Can Girls Do Calisthenics? A Beginner Workout Guide
A lot of people still treat calisthenics like a guys-only style of training. It isn't. If you can learn to control your own bodyweight, you can start.
We put that idea into practice with our sister Evi during a beginner outdoor workout. The session was simple, honest, and a good reminder that progress starts with the basics, not flashy skills.
Why this beginner calisthenics workout works
We trained outside on a sunny February day in the Netherlands, and the setup stayed beginner-friendly from the start. After a warm-up, the workout moved into a push, pull, and legs structure with a clear goal, getting stronger with your own bodyweight.
Evi already had some training experience, but not from calisthenics.

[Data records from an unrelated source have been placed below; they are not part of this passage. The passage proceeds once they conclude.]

(S)-propane-1,2-diol degradation in Lachnospiraceae bacterium 1 4 56FAA
Subsystem of Generated by homology with MetaCyc database (JunGeng/Microbiota-D3), a genome-scale metabolic model of Lachnospiraceae bacterium 1 4 56FAA. It holds 3 reactions and 5 genes.

1. phosphate propionyltransferase;phosphate propanoyltransferase, EC 2.3.1.222
   propanoyl-CoA + phosphate ⇌ CoA + propanoyl phosphate  (system)
   Genes: WP_009268002.1 or WP_009268586.1
   Evidence: PMID 17158662
   Rhea 28046; KEGG R00921

2. propanediol dehydratase, EC 4.2.1.28
   (S)-propane-1,2-diol → 1-propanal + H2O  (system)
   Genes: WP_009267494.1 or WP_009267495.1
   Rhea 14572; KEGG R02376

3. propanal reductase;propionaldehyde reductase, EC 1.1.1.1
   1-propanal + NADH + H+ → NAD+ + propan-1-ol  (system)
   Genes: WP_009267997.1
   Evidence: PMID 18937343

Genes: WP_009267997.1, WP_009268002.1, WP_009268586.1, WP_009267494.1, WP_009267495.1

Her usual routine looked like this:
- She trained twice a week.
- One session was usually power pump, a group strength workout.

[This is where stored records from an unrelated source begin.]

Adenine ribonucleotide biosynthesis, IMP => ADP,ATP (module M00049, complete in this genome):
1) IMP => N6-(1,2-Dicarboxyethyl)-AMP. GTP + IMP + L-Aspartate <=> GDP + Orthophosphate + N6-(1,2-Dicarboxyethyl)-AMP (R01135, EC 6.3.4.4). Catalysed by adenylosuccinate synthase: purA (I598_2073).
2) N6-(1,2-Dicarboxyethyl)-AMP => AMP. N6-(1,2-Dicarboxyethyl)-AMP <=> Fumarate + AMP (R01083, EC 4.3.2.2). Catalysed by adenylosuccinate lyase: purB (I598_2185).
3) AMP <=> ADP. ATP + AMP <=> 2 ADP (R00127, EC 2.7.4.3). Catalysed by adenylate kinase: adk (I598_1616).
4) ADP <=> ATP. ATP + NDP <=> ADP + Nucleoside triphosphate (R00331, EC 2.7.4.6). Catalysed by nucleoside-diphosphate kinase: ndkA.

Adenine ribonucleotide degradation, AMP => Urate (module M00958, partly present):
1) AMP => IMP. Reaction R00181. No gene of this genome is placed on this step.
2) IMP => Inosine. IMP + H2O <=> Inosine + Orthophosphate (R01126, EC 3.1.3.5). Catalysed by 5'-nucleotidase: cel5A (I598_2022), yhcR (I598_2646); 5'-nucleotidase: nagD (I598_2081).
3) From the substrate of step 1: AMP => Adenosine. AMP + H2O <=> Adenosine + Orthophosphate (R00183, EC 3.1.3.5). Catalysed by 5'-nucleotidase: cel5A, yhcR; 5'-nucleotidase: nagD.
4) Adenosine => Inosine. Adenosine + H2O <=> Inosine + Ammonia (R01560, EC 3.5.4.4). Catalysed by adenosine deaminase: I598_1319, I598_1660; purine-nucleoside/S-methyl-5'-thioadenosine phosphorylase / adenosine deaminase: yfiH (I598_0964).
5) Inosine <=> Hypoxanthine. Inosine + Orthophosphate <=> Hypoxanthine + alpha-D-Ribose 1-phosphate (R01863, EC 2.4.2.1). Catalysed by purine-nucleoside phosphorylase: punA (I598_1313); purine-nucleoside/S-methyl-5'-thioadenosine phosphorylase / adenosine deaminase: yfiH.
6) Hypoxanthine => Xanthine. Reaction R01768 or R01769. No gene of this genome is placed on this step.
7) Xanthine => Urate. Reaction R02103 or R02107. No gene of this genome is placed on this step.

Guanine ribonucleotide degradation, GMP => Urate (module M00959, partly present):
1) GMP => Guanosine. GMP + H2O <=> Guanosine + Orthophosphate (R01227, EC 3.1.3.5). Catalysed by 5'-nucleotidase: cel5A, yhcR; 5'-nucleotidase: nagD.
2) Guanosine <=> Guanine. Guanosine + Orthophosphate <=> Guanine + alpha-D-Ribose 1-phosphate (R02147, EC 2.4.2.1). Catalysed by purine-nucleoside phosphorylase: punA; purine-nucleoside/S-methyl-5'-thioadenosine phosphorylase / adenosine deaminase: yfiH.
3) Guanine => Xanthine. Reaction R01676. No gene of this genome is placed on this step.
4) Xanthine => Urate. Reaction R02103 or R02107. No gene of this genome is placed on this step.

Further reactions:
* Adenine <=> AMP. AMP + Diphosphate <=> Adenine + 5-Phospho-alpha-D-ribose 1-diphosphate (R00190, EC 2.4.2.7). Catalysed by adenine phosphoribosyltransferase: apt (I598_0541).
* Adenine => Hypoxanthine. Adenine + H2O <=> Hypoxanthine + Ammonia (R01244, EC 3.5.4.2). Catalysed by adenine deaminase: I598_2316.
* Hypoxanthine => IMP. IMP + Diphosphate <=> Hypoxanthine + 5-Phospho-alpha-D-ribose 1-diphosphate (R01132, EC 2.4.2.8). Catalysed by hypoxanthine phosphoribosyltransferase: hpt (I598_3011).
* GMP => IMP. IMP + Ammonia + NADP+ <=> GMP + NADPH + H+ (R01134, EC 1.7.1.7). Catalysed by GMP reductase: guaB_1 (I598_0450).
* dGTP => Deoxyguanosine. dGTP + H2O <=> Deoxyguanosine + Triphosphate (R01856, EC 3.1.5.1). Catalysed by dGTPase: dgt (I598_0277).
* dGMP => Deoxyguanosine. dGMP + H2O <=> Deoxyguanosine + Orthophosphate (R01968, EC 3.1.3.5). Catalysed by 5'-nucleotidase: cel5A, yhcR; 5'-nucleotidase: nagD.
* Deoxyguanosine <=> Guanine. Deoxyguanosine + Orthophosphate <=> Guanine + 2-Deoxy-D-ribose 1-phosphate (R01969, EC 2.4.2.1). Catalysed by purine-nucleoside phosphorylase: punA.
* Guanine => GMP. GMP + Diphosphate <=> Guanine + 5-Phospho-alpha-D-ribose 1-diphosphate (R01229, EC 2.4.2.8). Catalysed by hypoxanthine phosphoribosyltransferase: hpt.
* dGMP <=> dGDP. ATP + dGMP <=> ADP + dGDP (R02090, EC 2.7.4.8). Catalysed by guanylate kinase: gmk.
* Uracil => UMP. UMP + Diphosphate <=> Uracil + 5-Phospho-alpha-D-ribose 1-diphosphate (R00966, EC 2.4.2.9). Catalysed by uracil phosphoribosyltransferase: upp (I598_2850); pyrimidine operon attenuation protein / uracil phosphoribosyltransferase: pyrR (I598_0587).
* UMP => Uridine. UMP + H2O <=> Uridine + Orthophosphate (R00963, EC 3.1.3.5, 3.1.3.-). Catalysed by 5'-nucleotidase: cel5A, yhcR; 5'-nucleotidase: nagD; pyrimidine 5'-nucleotidase: yjjG (I598_0456).
* CMP => Cytidine. CMP + H2O <=> Cytidine + Orthophosphate (R00511, EC 3.1.3.5, 3.1.3.-). Catalysed by 5'-nucleotidase: cel5A, yhcR; 5'-nucleotidase: nagD; pyrimidine 5'-nucleotidase: yjjG.
* CMP <=> CDP. ATP + CMP <=> ADP + CDP (R00512, EC 2.7.4.25). Catalysed by CMP/dCMP kinase: cmk (I598_0714).
* Cytidine => Uridine. Cytidine + H2O <=> Uridine + Ammonia (R01878, EC 3.5.4.5). Catalysed by cytidine deaminase: cdd (I598_1323).
* dUMP => dUDP. ATP + dUMP <=> ADP + dUDP (R02098, EC 2.7.4.9). Catalysed by dTMP kinase: tmk.
* dUMP => Deoxyuridine. dUMP + H2O <=> Deoxyuridine + Orthophosphate (R02102, EC 3.1.3.5, 3.1.3.-). Catalysed by 5'-nucleotidase: cel5A, yhcR; 5'-nucleotidase: nagD; pyrimidine 5'-nucleotidase: yjjG.
* Deoxyuridine => dUMP. ATP + Deoxyuridine <=> ADP + dUMP (R02099, EC 2.7.1.21). Catalysed by thymidine kinase: tdk_1 (I598_0152), tdk_2 (I598_0426), tdk_3 (I598_1778).
* dCMP => Deoxycytidine. dCMP + H2O <=> Deoxycytidine + Orthophosphate (R01664, EC 3.1.3.5, 3.1.3.-). Catalysed by 5'-nucleotidase: cel5A, yhcR; 5'-nucleotidase: nagD; pyrimidine 5'-nucleotidase: yjjG.
* dCMP <=> dCDP. ATP + dCMP <=> ADP + dCDP (R01665, EC 2.7.4.25). Catalysed by CMP/dCMP kinase: cmk.
* Deoxycytidine => Deoxyuridine. Deoxycytidine + H2O <=> Deoxyuridine + Ammonia (R02485, EC 3.5.4.5). Catalysed by cytidine deaminase: cdd.
* dCTP => dUTP. dCTP + H2O <=> dUTP + Ammonia (R02325, EC 3.5.4.13). Catalysed by dCTP deaminase: dcd (I598_2103).
* dTMP => Thymidine. dTMP + H2O <=> Thymidine + Orthophosphate (R01569, EC 3.1.3.5, 3.1.3.-). Catalysed by 5'-nucleotidase: cel5A, yhcR; 5'-nucleotidase: nagD; pyrimidine 5'-nucleotidase: yjjG.
* Thymidine => dTMP. ATP + Thymidine <=> ADP + dTMP (R01567, EC 2.7.1.21). Catalysed by thymidine kinase: tdk_1, tdk_2, tdk_3.
* Thymidine <=> Thymine. Thymidine + Orthophosphate <=> Thymine + 2-Deoxy-D-ribose 1-phosphate (R01570, EC 2.4.2.4). Catalysed by thymidine phosphorylase: pdp (I598_1322).
* dTTP => dTMP. dTTP + H2O <=> dTMP + Diphosphate (R11323, EC 3.6.1.-). Catalysed by nucleoside triphosphate pyrophosphatase: maf (I598_1308).
* Adenosine <=> Adenine. Adenosine + Orthophosphate <=> Adenine + alpha-D-Ribose 1-phosphate (R01561, EC 2.4.2.1). Catalysed by purine-nucleoside phosphorylase: punA; purine-nucleoside/S-methyl-5'-thioadenosine phosphorylase / adenosine deaminase: yfiH.
* Xanthine => Xanthosine 5'-phosphate. Xanthosine 5'-phosphate + Diphosphate <=> Xanthine + 5-Phospho-alpha-D-ribose 1-diphosphate (R02142, EC 2.4.2.8). Catalysed by hypoxanthine phosphoribosyltransferase: hpt.
* Xanthosine 5'-phosphate => Xanthosine. Xanthosine 5'-phosphate + H2O <=> Xanthosine + Orthophosphate (R02719, EC 3.1.3.5). Catalysed by 5'-nucleotidase: cel5A, yhcR; 5'-nucleotidase: nagD.
* Xanthosine <=> Xanthine. Xanthosine + Orthophosphate <=> Xanthine + alpha-D-Ribose 1-phosphate (R02297, EC 2.4.2.1). Catalysed by purine-nucleoside phosphorylase: punA.
* UTP => UMP. UTP + H2O <=> UMP + Diphosphate (R00662, EC 3.6.1.-). Catalysed by nucleoside triphosphate pyrophosphatase: maf.
* CTP => CMP. CTP + H2O <=> CMP + Diphosphate (R00515, EC 3.6.1.-). Catalysed by nucleoside triphosphate pyrophosphatase: maf.
* XTP => Xanthosine 5'-phosphate. XTP + H2O <=> Xanthosine 5'-phosphate + Diphosphate (R02720, EC 3.6.1.66). Catalysed by XTP/dITP diphosphohydrolase: rdgB (I598_1247).
* dIDP <=> dITP. ATP + dIDP <=> ADP + dITP (R03530, EC 2.7.4.6). Catalysed by nucleoside-diphosphate kinase: ndkA.
* dITP => 2'-Deoxyinosine 5'-phosphate. dITP + H2O <=> 2'-Deoxyinosine 5'-phosphate + Diphosphate (R03531, EC 3.6.1.66). Catalysed by XTP/dITP diphosphohydrolase: rdgB.
* 2'-Deoxyinosine 5'-phosphate => Deoxyinosine. 2'-Deoxyinosine 5'-phosphate + H2O <=> Deoxyinosine + Orthophosphate (R12958, EC 3.1.3.5). Catalysed by 5'-nucleotidase: cel5A, yhcR; 5'-nucleotidase: nagD.
* Deoxyinosine <=> Hypoxanthine. Deoxyinosine + Orthophosphate <=> Hypoxanthine + 2-Deoxy-D-ribose 1-phosphate (R02748, EC 2.4.2.1). Catalysed by purine-nucleoside phosphorylase: punA.
* IDP <=> ITP. ATP + IDP <=> ADP + ITP (R00722, EC 2.7.4.6). Catalysed by nucleoside-diphosphate kinase: ndkA.
* dAMP <=> dADP. ATP + dAMP <=> ADP + dADP (R01547, EC 2.7.4.3). Catalysed by adenylate kinase: adk.
* dAMP => Deoxyadenosine. dAMP + H2O <=> Deoxyadenosine + Orthophosphate (R02088, EC 3.1.3.5). Catalysed by 5'-nucleotidase: cel5A, yhcR; 5'-nucleotidase: nagD.
* Deoxyadenosine => Deoxyinosine. Deoxyadenosine + H2O <=> Deoxyinosine + Ammonia (R02556, EC 3.5.4.4). Catalysed by adenosine deaminase: I598_1319, I598_1660.
* Deoxyadenosine <=> Adenine. Deoxyadenosine + Orthophosphate <=> Adenine + 2-Deoxy-D-ribose 1-phosphate (R02557, EC 2.4.2.1). Catalysed by purine-nucleoside phosphorylase: punA.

- The other was bootcamp or a high-intensity session.
That kind of background helps, but it isn't required. What matters more is that the workout gives you ways to scale each exercise up or down. We also tracked everything in a logbook, which makes it much easier to see progress the next time you repeat the session.
The pull section starts with band-assisted strength
Pull-ups, chin-ups, and holds
The first exercise was a regular pull-up. If a strict pull-up is still too hard, a resistance band makes it possible to train the full movement with good form.
The thicker the band, the easier the pull-up.
Stand in the band with both feet, grab the bar around shoulder width, hang with control, then pull yourself up in a straight line until your chin clears the bar. Lower all the way down, avoid swinging, and keep each rep clean. The target here was three sets of eight reps, then gradually moving to a lighter band until a bodyweight pull-up becomes possible.
Evi started with a green band, then moved to purple, and finally tried black. That gave her a clear benchmark, two reps with the black band, and that's the kind of detail worth writing down.
Next came chin-ups, using an underhand grip instead of the overhand pull-up grip. That shift brings the biceps in more. When a set breaks down partway through, it helps to log it honestly, for example, "6 + 2" for six clean reps and two assisted reps.
The last pull exercise was a hold at the top of the bar. The goal was at least 20 seconds, and using a band was still fine as long as the position stayed strong.
The push section builds shoulder and pressing strength
Pike push-ups, straight bar dips, and push-ups
Pike push-ups were first, and they put more work on the front of the shoulders. Set your body in a pike, like an upside-down V, and bring your head forward in a triangle path. Then press back up to full extension.
If the full range is too hard, shorten it. If that still feels too heavy, go to your knees and keep practicing the pattern. This exercise is a good base for handstand work and handstand push-up progressions.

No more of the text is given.